Issued fatwa in 2015 classifying vaping as haram. Ruling: "The same ruling as conventional cigarettes. Hence, its ruling is HARAM." Applied to all nicotine vaping products.

Dubai — Department of Islamic Affairs

Head Mufti Dr Ali Ahmed Mashel declared e-cigarettes haram and described nicotine vaping as a "double sin" — harming both the user and those around them exposed to vapour.

Indonesia — Muhammadiyah

Second-largest Muslim organisation in Indonesia issued fatwa classifying e-cigarettes as haram, comparing them directly to conventional smoking on the basis of health damage and addiction.

Egypt — Al-Azhar

Al-Azhar scholars have consistently applied the existing tobacco haram ruling to e-cigarettes through qiyas, citing the same causes of harm, addiction and no essential benefit.

Majority: haram

The dominant position of contemporary Islamic scholars and major fatwa councils is that nicotine vaping is haram — applying the same principles as tobacco prohibition

Cessation: nuanced

Some scholars permit vaping strictly as a temporary smoking cessation tool under the principle of darurah — necessity — for a defined medical purpose only

4 major fatwa councils

Malaysia, Dubai, Indonesia and Al-Azhar Egypt have all issued explicit fatwa rulings classifying nicotine vaping as haram under Islamic law

Does Vaping Break the Ramadan Fast?

A separate but frequently asked question is whether vaping breaks the fast during Ramadan. The majority scholarly position is yes — vaping during fasting hours invalidates the fast. Inhaling vapour into the lungs constitutes a form of consumption that violates the fast in the same way that smoking does. The fast requires abstaining from food, drink and anything that enters the body through intentional ingestion — inhaled vapour is considered to fall within this category. There is no substantive scholarly position that vaping does not break the fast.

For Muslim vapers in the UK, the most practically relevant guidance is: the dominant scholarly position is that nicotine vaping is haram, and the major global fatwa councils that have addressed the question have issued haram rulings. If you are vaping to quit smoking, some scholars support this under the darurah principle as a temporary necessity — but with the intention and timeline to quit nicotine entirely. For personal religious guidance specific to your tradition and community, consult a trusted imam or Islamic scholar. This article presents the scholarly landscape; it does not replace qualified Islamic legal guidance.


Part of Our Guide

Help & Guidance Centre

This article is part of the Purple Haze MK Help and Guidance Centre. For more Islamic guidance on vaping and CBD, visit the Purple Haze MK Help and Guidance Centre.


Frequently Asked Questions

Is nicotine-free vaping haram?

Nicotine-free vaping is treated more leniently than nicotine vaping by most scholars, as the addiction cause is absent. However, some scholars still discourage it as wasteful (israf) and as imitation of a harmful practice. Others permit nicotine-free vaping where no health harm is caused and no nicotine dependence is created. The scholarly position on nicotine-free vaping is less settled than on nicotine vaping. For guidance specific to your situation, consult a qualified Islamic scholar.

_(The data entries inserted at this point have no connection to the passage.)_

# Cardiolipin Biosynthesis CL(22:5(4Z,7Z,10Z,13Z,16Z)/18:2(9Z,12Z)/22:6(4Z,7Z,10Z,13Z,16Z,19Z)/18:0) (SMP0243397)

Organism: Homo sapiens
Category: Metabolite Pathway / Metabolic

## Summary
Cardiolipin (CL) is an important component of the inner mitochondrial membrane where it constitutes about 20% of the total lipid composition. It is essential for the optimal function of numerous enzymes that are involved in mitochondrial energy metabolism (Wikipedia). Cardiolipin biosynthesis occurs mainly in the mitochondria, but there also exists an alternative synthesis route for CDP-diacylglycerol that takes place in the endoplasmic reticulum. This second route may supplement this pathway. All membrane-localized enzymes are coloured dark green in the image. First, dihydroxyacetone phosphate (or glycerone phosphate) from glycolysis is used by the cytosolic enzyme glycerol-3-phosphate dehydrogenase [NAD(+)] to synthesize sn-glycerol 3-phosphate. Second, the mitochondrial outer membrane enzyme glycerol-3-phosphate acyltransferase esterifies an acyl-group to the sn-1 position of sn-glycerol 3-phosphate to form 1-acyl-sn-glycerol 3-phosphate (lysophosphatidic acid or LPA). Third, the enzyme 1-acyl-sn-glycerol-3-phosphate acyltransferase converts LPA into phosphatidic acid (PA or 1,2-diacyl-sn-glycerol 3-phosphate) by esterifying an acyl-group to the sn-2 position of the glycerol backbone. PA is then transferred to the inner mitochondrial membrane to continue cardiolipin synthesis. Fourth, magnesium-dependent phosphatidate cytidylyltransferase catalyzes the conversion of PA into CDP-diacylglycerol. Fifth, CDP-diacylglycerol--glycerol-3-phosphate 3-phosphatidyltransferase synthesizes phosphatidylglycerophosphate (PGP). Sixth, phosphatidylglycerophosphatase and protein-tyrosine phosphatase dephosphorylates PGP to form phosphatidylglycerol (PG). Last, cardiolipin synthase catalyzes the synthesis of cardiolipin by transferring a phosphatidyl group from a second CDP-diacylglycerol to PG. It requires a divalent metal cation cofactor.

## Proteins
Glycerol-3-phosphate dehydrogenase [NAD(+)], cytoplasmic (GPD1, P21695); 1-Acyl-sn-glycerol-3-phosphate acyltransferase epsilon (AGPAT5, Q9NUQ2); Phosphatidate cytidylyltransferase 2 (CDS2, O95674); CDP-diacylglycerol--glycerol-3-phosphate 3-phosphatidyltransferase, mitochondrial (PGS1, Q32NB8); Phosphatidylglycerophosphatase and protein-tyrosine phosphatase 1 (PTPMT1, Q8WUK0); Cardiolipin synthase (CRLS1, Q9UJA2); Glycerol-3-phosphate acyltransferase

## Genes in the diagram
GPAM

## Metabolites
CDP-DG(22:5(4Z,7Z,10Z,13Z,16Z)/18:2(9Z,12Z)); CDP-DG(22:6(4Z,7Z,10Z,13Z,16Z,19Z)/18:0); Coenzyme A; Cytidine monophosphate; Cytidine triphosphate; Dihydroxyacetone phosphate; Glycerol 3-phosphate; Hydrogen Ion; Linoleoyl-CoA; LysoPA(22:5(4Z,7Z,10Z,13Z,16Z)/0:0); NAD; NADH; Osbondoyl-CoA; PA(22:5(4Z,7Z,10Z,13Z,16Z)/18:2(9Z,12Z)); PG(16:0/16:0); PGP(22:5(4Z,7Z,10Z,13Z,16Z)/18:2(9Z,12Z)); Phosphate; Pyrophosphate; Water

## Reactions among these elements
1. Dihydroxyacetone phosphate + NADH => Glycerol 3-phosphate + NAD; catalysed by Glycerol-3-phosphate dehydrogenase [NAD(+)], cytoplasmic (GPD1)
2. Osbondoyl-CoA + Glycerol 3-phosphate => Coenzyme A + LysoPA(22:5(4Z,7Z,10Z,13Z,16Z)/0:0); catalysed by Glycerol-3-phosphate acyltransferase (GPAM)
3. LysoPA(22:5(4Z,7Z,10Z,13Z,16Z)/0:0) + Linoleoyl-CoA => PA(22:5(4Z,7Z,10Z,13Z,16Z)/18:2(9Z,12Z)) + Coenzyme A; catalysed by 1-Acyl-sn-glycerol-3-phosphate acyltransferase epsilon (AGPAT5)
4. Cytidine triphosphate + PA(22:5(4Z,7Z,10Z,13Z,16Z)/18:2(9Z,12Z)) => Pyrophosphate + CDP-DG(22:5(4Z,7Z,10Z,13Z,16Z)/18:2(9Z,12Z)); catalysed by Phosphatidate cytidylyltransferase 2 (CDS2)
5. CDP-DG(22:5(4Z,7Z,10Z,13Z,16Z)/18:2(9Z,12Z)) + Glycerol 3-phosphate => PGP(22:5(4Z,7Z,10Z,13Z,16Z)/18:2(9Z,12Z)) + Cytidine monophosphate; catalysed by CDP-diacylglycerol--glycerol-3-phosphate 3-phosphatidyltransferase, mitochondrial (PGS1)

## References
PMID 16678169, PMID 21173190, PMID 22409430, PMID 18238778, PMID 16460752, PMID 24549054, PMID 7772607, PMID 14702039, PMID 17974005
One subsystem of SRR9220050.asm1 (Gibbons-Lab/2021_microbiome_course_data), a genome-scale metabolic model of an organism or community that the file does not name: 38 reactions and 47 genes.
The model file names no subsystems; reactions are grouped by the subsystem or pathway that their identifiers have in BiGG, VMH, KEGG or MetaCyc.

reaction | equation | compartment | EC | gene rule | PMID
D-alanine-D-alanine dipeptidase | D-Alanyl-D-alanine + H2O => 2 D-Alanine | cytosol | 3.4.13.22 | k141_147_20 or k141_281_32 | -
Murein D,D-endopeptidase (murein3px4p) (periplasm) | H2O + Two disacharide linked murein units, tripeptide crosslinked tetrapeptide (A2pm->D-ala) (middle of chain) => Two linked disacharide tetrapeptide and tripeptide murein units (uncrosslinked, middle of chain) | periplasm | - | k141_121_166 or k141_126_143 or k141_242_14 or k141_254_40 or k141_281_27 or k141_66_19 or k141_91_41 | -
Murein lytic transglycosylase (murein4p3p) (periplasm) | Two linked disacharide tetrapeptide and tripeptide murein units (uncrosslinked, middle of chain) => N-Acetyl-D-glucosamine(anhydrous)N-Acetylmuramyl-tripeptide + N-Acetyl-D-glucosamine(anhydrous)N-Acetylmuramyl-tetrapeptide | periplasm | - | k141_164_19 or k141_166_39 or k141_234_48 or k141_24_27 or k141_273_87 or k141_293_63 or k141_30_7 or k141_54_40 | -
N-Acetyl-D-glucosamine(anhydrous)N-Acetylmuramyl-tripeptide amidase (periplasm) | N-Acetyl-D-glucosamine(anhydrous)N-Acetylmuramyl-tripeptide + H2O => L-alanine-D-glutamate-meso-2,6-diaminoheptanedioate + N-Acetyl-D-glucosamine(anhydrous)N-Acetylmuramic acid | periplasm | - | k141_184_9 or k141_189_66 or k141_293_57 or k141_53_35 | -
Tripeptide (LalaDgluMdap) transport via ABC system (periplasm) | L-alanine-D-glutamate-meso-2,6-diaminoheptanedioate [periplasm] + ATP [cytosol] + H2O [cytosol] => L-alanine-D-glutamate-meso-2,6-diaminoheptanedioate [cytosol] + ADP [cytosol] + H+ [cytosol] + Phosphate [cytosol] | several | - | k141_242_10 or k141_242_11 or k141_242_12 or k141_242_9 or (k141_242_10 and k141_242_11 and k141_242_12 and k141_242_9) or (k141_180_39 and k141_180_40 and k141_180_41 and k141_180_42 and k141_180_43) or (k141_180_39 and k141_180_40 and k141_180_41 and k141_180_42 and k141_291_73) | -
L-alanyl-gamma-D-glutamyl-meso-diaminopimelate hydrolase | L-alanine-D-glutamate-meso-2,6-diaminoheptanedioate + H2O => Meso-2,6-Diaminoheptanedioate + L-alanine-D-glutamate | cytosol | - | k141_291_72 | -
L-alanyl-gamma-glutamate epimerase | L-alanine-D-glutamate <=> L-alanine-L-glutamate | cytosol | 5.1.1.20 | k141_291_71 | -
L-alanyl-gamma-L-glutamate peptidase | L-alanine-L-glutamate + H2O => L-Alanine + L-Glutamate | cytosol | 3.4.13.18 | k141_170_9 or k141_25_24 or k141_273_24 | -
UDP-N-acetylmuramate:L-alanyl-gamma-D-glutamyl-meso-diaminopimelate ligase | L-alanine-D-glutamate-meso-2,6-diaminoheptanedioate + ATP + UDP-N-acetylmuramate => ADP + H+ + Phosphate + UDP-N-acetylmuramoyl-L-alanyl-D-gamma-glutamyl-meso-2,6-diaminopimelate | cytosol | - | k141_258_19 | -
GlcNAc-anhMurNAc transport in via proton symport (periplasm) | N-Acetyl-D-glucosamine(anhydrous)N-Acetylmuramic acid [periplasm] + H+ [periplasm] => N-Acetyl-D-glucosamine(anhydrous)N-Acetylmuramic acid [cytosol] + H+ [cytosol] | several | - | k141_172_11 | -
N-Acetyl-D-glucosamine(anhydrous)N-Acetylmuramyl beta -1,4-N-acetylglucosaminidase | N-Acetyl-D-glucosamine(anhydrous)N-Acetylmuramic acid + H2O => N-Acetyl-D-glucosamine + 1,6-anhydrous-N-Acetylmuramate | cytosol | - | k141_234_38 or k141_255_13 | -
N-acetylglucosamine kinase | N-Acetyl-D-glucosamine + ATP => N-Acetyl-D-glucosamine 6-phosphate + ADP + H+ | cytosol | 2.7.1.59 | k141_234_26 | -
1,6-anhydrous-N-Acetylmuramate kinase | 1,6-anhydrous-N-Acetylmuramate + ATP + H2O => N-acetylmuramate 6-phosphate + ADP + H+ | cytosol | - | k141_254_55 or k141_254_56 | -
GlcNAc-anhMurNAc tripeptide transport in via proton symport (periplasm) | N-Acetyl-D-glucosamine(anhydrous)N-Acetylmuramyl-tripeptide [periplasm] + H+ [periplasm] => N-Acetyl-D-glucosamine(anhydrous)N-Acetylmuramyl-tripeptide [cytosol] + H+ [cytosol] | several | - | k141_172_11 | -
N-Acetyl-D-glucosamine(anhydrous)N-Acetylmuramyl-tripeptide amidase | N-Acetyl-D-glucosamine(anhydrous)N-Acetylmuramyl-tripeptide + H2O => L-alanine-D-glutamate-meso-2,6-diaminoheptanedioate + N-Acetyl-D-glucosamine(anhydrous)N-Acetylmuramic acid | cytosol | - | k141_293_57 or k141_304_4 | -
N-Acetyl-D-glucosamine(anhydrous)N-Acetylmuramyl-tripeptide beta -1,4-N-acetylglucosaminidase | N-Acetyl-D-glucosamine(anhydrous)N-Acetylmuramyl-tripeptide + H2O => N-Acetyl-D-glucosamine + 1,6-anhydrous-N-Acetylmuramyl-tripeptide | cytosol | - | k141_234_38 or k141_255_13 | -
Anhydrous-N-Acetylmuramyl-tripeptide amidase | 1,6-anhydrous-N-Acetylmuramyl-tripeptide + H2O => L-alanine-D-glutamate-meso-2,6-diaminoheptanedioate + 1,6-anhydrous-N-Acetylmuramate | cytosol | - | k141_293_57 or k141_304_4 | -
N-Acetyl-D-glucosamine(anhydrous)N-Acetylmuramyl-tetrapeptide amidase (periplasm) | N-Acetyl-D-glucosamine(anhydrous)N-Acetylmuramyl-tetrapeptide + H2O => L-alanine-D-glutamate-meso-2,6-diaminoheptanedioate-D-alanine + N-Acetyl-D-glucosamine(anhydrous)N-Acetylmuramic acid | periplasm | - | k141_184_9 or k141_189_66 or k141_293_57 or k141_53_35 | -
Tetrapeptide L,D-carboxypeptidase (periplasm) | L-alanine-D-glutamate-meso-2,6-diaminoheptanedioate-D-alanine + H2O => L-alanine-D-glutamate-meso-2,6-diaminoheptanedioate + D-Alanine | periplasm | - | k141_242_14 | -
Tetrapeptide (LalaDgluMdapDala) transport via ABC system (periplasm) | L-alanine-D-glutamate-meso-2,6-diaminoheptanedioate-D-alanine [periplasm] + ATP [cytosol] + H2O [cytosol] => L-alanine-D-glutamate-meso-2,6-diaminoheptanedioate-D-alanine [cytosol] + ADP [cytosol] + H+ [cytosol] + Phosphate [cytosol] | several | - | k141_242_10 or k141_242_11 or k141_242_12 or k141_242_9 or (k141_180_39 and k141_180_40 and k141_180_41 and k141_180_42) or (k141_242_10 and k141_242_11 and k141_242_12 and k141_242_9) or (k141_180_39 and k141_180_40 and k141_180_41 and k141_180_42 and k141_180_43) | -
Tetrapeptide L,D-carboxypeptidase | L-alanine-D-glutamate-meso-2,6-diaminoheptanedioate-D-alanine + H2O => L-alanine-D-glutamate-meso-2,6-diaminoheptanedioate + D-Alanine | cytosol | - | k141_24_26 | -
UDP-N-acetylmuramate:L-alanyl-gamma-D-glutamyl-meso-diaminopimelate-D-alanine ligase | L-alanine-D-glutamate-meso-2,6-diaminoheptanedioate-D-alanine + ATP + UDP-N-acetylmuramate => ADP + H+ + Phosphate + UDP-N-acetylmuramoyl-L-alanyl-D-gamma-glutamyl-meso-2,6-diaminopimelate-D-alanine | cytosol | - | k141_258_19 | -
UDP-N-acetylmuramoyl-L-alanyl-D-gamma-glutamyl-meso-2,6-diaminopimelate-D-alanine L,D-carboxypeptidase | H2O + UDP-N-acetylmuramoyl-L-alanyl-D-gamma-glutamyl-meso-2,6-diaminopimelate-D-alanine => D-Alanine + UDP-N-acetylmuramoyl-L-alanyl-D-gamma-glutamyl-meso-2,6-diaminopimelate | cytosol | - | k141_24_26 | -
N-Acetyl-D-glucosamine(anhydrous)N-Acetylmuramyl-tetrapeptide L,D-carboxypeptidase (periplasmic) | N-Acetyl-D-glucosamine(anhydrous)N-Acetylmuramyl-tetrapeptide + H2O => D-Alanine + N-Acetyl-D-glucosamine(anhydrous)N-Acetylmuramyl-tripeptide | periplasm | - | k141_242_14 | -
GlcNAc-anhMurNAc tetrapeptide transport in via proton symport (periplasm) | N-Acetyl-D-glucosamine(anhydrous)N-Acetylmuramyl-tetrapeptide [periplasm] + H+ [periplasm] => N-Acetyl-D-glucosamine(anhydrous)N-Acetylmuramyl-tetrapeptide [cytosol] + H+ [cytosol] | several | - | k141_172_11 | -
N-Acetyl-D-glucosamine(anhydrous)N-Acetylmuramyl-tetrapeptide amidase | N-Acetyl-D-glucosamine(anhydrous)N-Acetylmuramyl-tetrapeptide + H2O => L-alanine-D-glutamate-meso-2,6-diaminoheptanedioate-D-alanine + N-Acetyl-D-glucosamine(anhydrous)N-Acetylmuramic acid | cytosol | - | k141_293_57 or k141_304_4 | -
N-Acetyl-D-glucosamine(anhydrous)N-Acetylmuramyl-tetrapeptide L,D-carboxypeptidase | N-Acetyl-D-glucosamine(anhydrous)N-Acetylmuramyl-tetrapeptide + H2O => D-Alanine + N-Acetyl-D-glucosamine(anhydrous)N-Acetylmuramyl-tripeptide | cytosol | - | k141_24_26 | -
N-Acetyl-D-glucosamine(anhydrous)N-Acetylmuramyl-tetrapeptide beta -1,4-N-acetylglucosaminidase | N-Acetyl-D-glucosamine(anhydrous)N-Acetylmuramyl-tetrapeptide + H2O => N-Acetyl-D-glucosamine + 1,6-anhydrous-N-Acetylmuramyl-tetrapeptide | cytosol | - | k141_234_38 or k141_255_13 | -
Anhydrous-N-Acetylmuramyl-tetrapeptide amidase | 1,6-anhydrous-N-Acetylmuramyl-tetrapeptide + H2O => L-alanine-D-glutamate-meso-2,6-diaminoheptanedioate-D-alanine + 1,6-anhydrous-N-Acetylmuramate | cytosol | - | k141_293_57 or k141_304_4 | -
Anhydrous-N-Acetylmuramyl-tetrapeptide L,D-carboxypeptidase | 1,6-anhydrous-N-Acetylmuramyl-tetrapeptide + H2O => D-Alanine + 1,6-anhydrous-N-Acetylmuramyl-tripeptide | cytosol | - | k141_24_26 | -
Murein D,D-endopeptidase (murein5px4p) (periplasm) | H2O + Two disacharide linked murein units, pentapeptide crosslinked tetrapeptide (A2pm->D-ala) (middle of chain) => Two linked disacharide pentapeptide and tetrapeptide murein units (uncrosslinked, middle of chain) | periplasm | - | k141_121_166 or k141_126_143 or k141_242_14 or k141_254_40 or k141_281_27 or k141_66_19 or k141_91_41 | -
Murein D,D-endopeptidase (murein4px4px4p) (periplasm) | H2O + Three disacharide linked murein units (tetrapeptide crosslinked tetrapeptide (A2pm->D-ala) & tetrapeptide corsslinked tetrapeptide (A2pm->D-ala)) (middle of chain) => Three disacharide linked murein units (tetrapeptide crosslinked tetrapeptide (A2pm->D-ala), one uncrosslinked tetrapaptide) (middle of chain) | periplasm | - | k141_121_166 or k141_126_143 or k141_242_14 or k141_254_40 or k141_281_27 or k141_66_19 or k141_91_41 | -
Murein lytic transglycosylase (murein4px4p4p) (periplasm) | Three disacharide linked murein units (tetrapeptide crosslinked tetrapeptide (A2pm->D-ala), one uncrosslinked tetrapaptide) (middle of chain) => N-Acetyl-D-glucosamine(anhydrous)N-Acetylmuramyl-tetrapeptide + Two disacharide linked murein units, tetrapeptide corsslinked tetrapeptide (A2pm->D-ala) (middle of chain) | periplasm | - | k141_164_19 or k141_166_39 or k141_234_48 or k141_24_27 or k141_273_87 or k141_293_63 or k141_30_7 or k141_54_40 | -
Murein D,D-endopeptidase (murein4px4p) (periplasm) | H2O + Two disacharide linked murein units, tetrapeptide corsslinked tetrapeptide (A2pm->D-ala) (middle of chain) => Two linked disacharide tetrapeptide murein units (uncrosslinked, middle of chain) | periplasm | - | k141_121_166 or k141_126_143 or k141_242_14 or k141_254_40 or k141_281_27 or k141_66_19 or k141_91_41 | -
Murein lytic transglycosylase (murein4p4p) (periplasm) | Two linked disacharide tetrapeptide murein units (uncrosslinked, middle of chain) => 2 N-Acetyl-D-glucosamine(anhydrous)N-Acetylmuramyl-tetrapeptide | periplasm | - | k141_164_19 or k141_166_39 or k141_234_48 or k141_24_27 or k141_273_87 or k141_293_63 or k141_30_7 or k141_54_40 | -
Murein L,D-endopeptidase (murein3px3p) (periplasm) | H2O + Two disacharide linked murein units, tripeptide crosslinked tripeptide (A2pm->A2pm) (middle of chain) => Two linked disacharide tripeptide murein units (uncrosslinked, middle of chain) | periplasm | - | k141_121_166 or k141_121_75 or k141_126_143 or k141_128_37 | -
Murein lytic transglycosylase (murein3p3p) (periplasm) | Two linked disacharide tripeptide murein units (uncrosslinked, middle of chain) => 2 N-Acetyl-D-glucosamine(anhydrous)N-Acetylmuramyl-tripeptide | periplasm | - | k141_164_19 or k141_166_39 or k141_234_48 or k141_24_27 or k141_273_87 or k141_293_63 or k141_30_7 or k141_54_40 | -
Murein L,D-endopeptidase (murein5px3p) (periplasm) | H2O + Two disacharide linked murein units, pentapeptide corsslinked tripeptide (A2pm->A2pm) (middle of chain) => Two linked disacharide pentapeptide and tripeptide murein units (uncrosslinked, middle of chain) | periplasm | - | k141_121_166 or k141_121_75 or k141_126_143 or k141_128_37 | -

Subsystem: Murein Recycling
SRR9274718.asm1 (Gibbons-Lab/2021_microbiome_course_data): Valine, leucine, and isoleucine metabolism
Organism: an organism or community that the file does not name
18 reactions and 17 genes.
The model file names no subsystems; reactions are grouped by the subsystem or pathway that their identifiers have in BiGG, VMH, KEGG or MetaCyc.

reaction | equation | compartment | EC | gene rule | PMID
DHAD1: Dihydroxy-acid dehydratase (2,3-dihydroxy-3-methylbutanoate) | (R)-2,3-Dihydroxy-3-methylbutanoate → 3-Methyl-2-oxobutanoate + H2O | cytosol | 4.2.1.9 | k141_39_85 | -
IPPS: 2-isopropylmalate synthase | 3-Methyl-2-oxobutanoate + Acetyl-CoA + H2O → 3-Carboxy-3-hydroxy-4-methylpentanoate + CoA + H+ | cytosol | 2.3.3.13 | k141_6_381 | -
IPPMIb: 2-isopropylmalate hydratase | 2-Isopropylmaleate + H2O ⇌ 3-Carboxy-3-hydroxy-4-methylpentanoate | cytosol | 4.2.1.33 | k141_6_349 or k141_6_350 or (k141_6_349 and k141_6_350) | -
VALTA: Valine transaminase | 2-Oxoglutarate + L-Valine ⇌ 3-Methyl-2-oxobutanoate + L-Glutamate | cytosol | 2.6.1.42, 2.6.1.6 | k141_44_68 or k141_6_475 | -
VPAMTr: Valine-pyruvate aminotransferase | 3-Methyl-2-oxobutanoate + L-Alanine ⇌ Pyruvate + L-Valine | cytosol | 2.6.1.66 | k141_6_575 | -
ACHBS: 2-aceto-2-hydroxybutanoate synthase | 2-Oxobutanoate + H+ + Pyruvate → (S)-2-Aceto-2-hydroxybutanoate + CO2 | cytosol | 2.2.1.6 | k141_6_308 or k141_6_309 or (k141_6_308 and k141_6_309) | -
KARA2: Ketol-acid reductoisomerase (2-Acetolactate) | (S)-2-Aceto-2-hydroxybutanoate + H+ + NADPH ⇌ (R)-2,3-Dihydroxy-3-methylpentanoate + NADP+ | cytosol | 1.1.1.86 | k141_6_469 or k141_6_470 | -
DHAD2: Dihydroxy-acid dehydratase (2,3-dihydroxy-3-methylpentanoate) | (R)-2,3-Dihydroxy-3-methylpentanoate → (S)-3-Methyl-2-oxopentanoate + H2O | cytosol | 4.2.1.9 | k141_39_85 | -
ILETA: Isoleucine transaminase | 2-Oxoglutarate + L-Isoleucine ⇌ (S)-3-Methyl-2-oxopentanoate + L-Glutamate | cytosol | 2.6.1.42 | k141_44_68 or k141_6_479 | -
LEUTA: Leucine transaminase | 2-Oxoglutarate + L-Leucine ⇌ 4-Methyl-2-oxopentanoate + L-Glutamate | cytosol | 2.6.1.42, 2.6.1.6, 2.6.1.67 | k141_44_68 or k141_6_479 | -
ACLS: Acetolactate synthase | H+ + 2 Pyruvate → (S)-2-Acetolactate + CO2 | cytosol | 2.2.1.6 | k141_6_308 or k141_6_309 or (k141_6_308 and k141_6_309) | -
KARA1: Ketol-acid reductoisomerase (2,3-dihydroxy-3-methylbutanoate) | (R)-2,3-Dihydroxy-3-methylbutanoate + NADP+ ⇌ (S)-2-Acetolactate + H+ + NADPH | cytosol | 1.1.1.383, 1.1.1.86 | k141_6_469 or k141_6_470 | -
IBHH | 2 methylbutyraldehyde + NADH ⇌ H+ + Isobutanol + NAD+ | cytosol | - | k141_6_137 or k141_6_211 | -
IPMD: 3-isopropylmalate dehydrogenase | 3-Carboxy-2-hydroxy-4-methylpentanoate + NAD+ → 3-Carboxy-4-methyl-2-oxopentanoate + H+ + NADH | cytosol | 1.1.1.85 | k141_7_23 | -
OMCDC: 2-Oxo-4-methyl-3-carboxypentanoate decarboxylation | 3-Carboxy-4-methyl-2-oxopentanoate + H+ → 4-Methyl-2-oxopentanoate + CO2 | cytosol | 1.1.1.85 | k141_7_23 or spontaneous | -
IPPMIa: 3-isopropylmalate dehydratase | 3-Carboxy-2-hydroxy-4-methylpentanoate ⇌ 2-Isopropylmaleate + H2O | cytosol | 4.2.1.33 | k141_6_349 or k141_6_350 or (k141_6_349 and k141_6_350) | -
THRD_L: L-threonine deaminase | L-Threonine → 2-Oxobutanoate + Ammonium | cytosol | 4.3.1.19 | k141_30_5 or k141_35_3 or k141_6_308 or k141_6_309 | -
ilvg: Isoleucine biosynthesi step i | 2-Oxobutanoate + Hydroxy ethyl Thiamin diphosphate → (S)-2-Aceto-2-hydroxybutanoate + Thiamine diphosphate | cytosol | - | k141_6_308 or (k141_6_308 and k141_6_309) | -

Genes: k141_6_308, k141_6_309, k141_39_85, k141_6_137, k141_6_211, k141_44_68, k141_6_479, k141_7_23, k141_6_349, k141_6_350, k141_6_381, k141_6_469, k141_6_470, k141_30_5, k141_35_3, k141_6_475, k141_6_575
One subsystem of PC (cumbof/muODE), a genome-scale metabolic model of an organism or community that the file does not name: 3 reactions and 3 genes.

1. O-acetyl-L-homoserine:methanethiol 3-amino-3-carboxypropyltransferase, EC 2.5.1.49
   MTTL + O-Acetyl-L-homoserine => H+ + L-Methionine + Acetate  (cytosol)
   Genes: CP102288_1_1949 or CP102288_1_483

2. O-acetyl-L-homoserine:hydrogen sulfide S-(3-amino-3-carboxypropyl)transferase, EC 2.5.1.49
   O-Acetyl-L-homoserine + H2S => Acetate + Homocysteine  (cytosol)
   Genes: CP102288_1_1949 or CP102288_1_483

3. O3-acetyl-L-serine:thiosulfate 2-amino-2-carboxyethyltransferase (reducing, L-cysteine-forming), EC 2.5.1.49
   O-Acetyl-L-serine + H2S2O3 + trdrd => H+ + Acetate + L-Cysteine + trdox + Sulfite  (cytosol)
   Genes: CP102288_1_1949 or CP102288_1_1950 or CP102288_1_483

Genes: CP102288_1_1949, CP102288_1_483, CP102288_1_1950

Subsystem: S-methyl-5-thio-alpha-D-ribose 1-phosphate degradation III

Can I vape to quit smoking in Islam?

Some scholars permit vaping strictly as a temporary smoking cessation tool under the principle of darurah (necessity), where the lesser harm of vaping is accepted to escape the greater harm of tobacco smoking addiction. This is not a general permission to vape but a specific exception for: use under medical guidance, with a defined timeline, with the genuine intention to quit nicotine entirely. The Al-Magrabi Institute explicitly notes this must be "for a limited time only as a course of treatment, and not a fatwa for continued use." Consult your imam for guidance on your specific situation.

Does vaping break Ramadan fast?

Yes — the majority scholarly position is that vaping during fasting hours invalidates the Ramadan fast. Inhaling vapour into the lungs constitutes a form of consumption that breaks the fast in the same way that smoking does. Muslims who vape should treat it the same as smoking in relation to the fast — stop during fasting hours from Fajr to Maghrib, and resume only after breaking the fast. This position is consistent across the major fatwa councils that have addressed the question.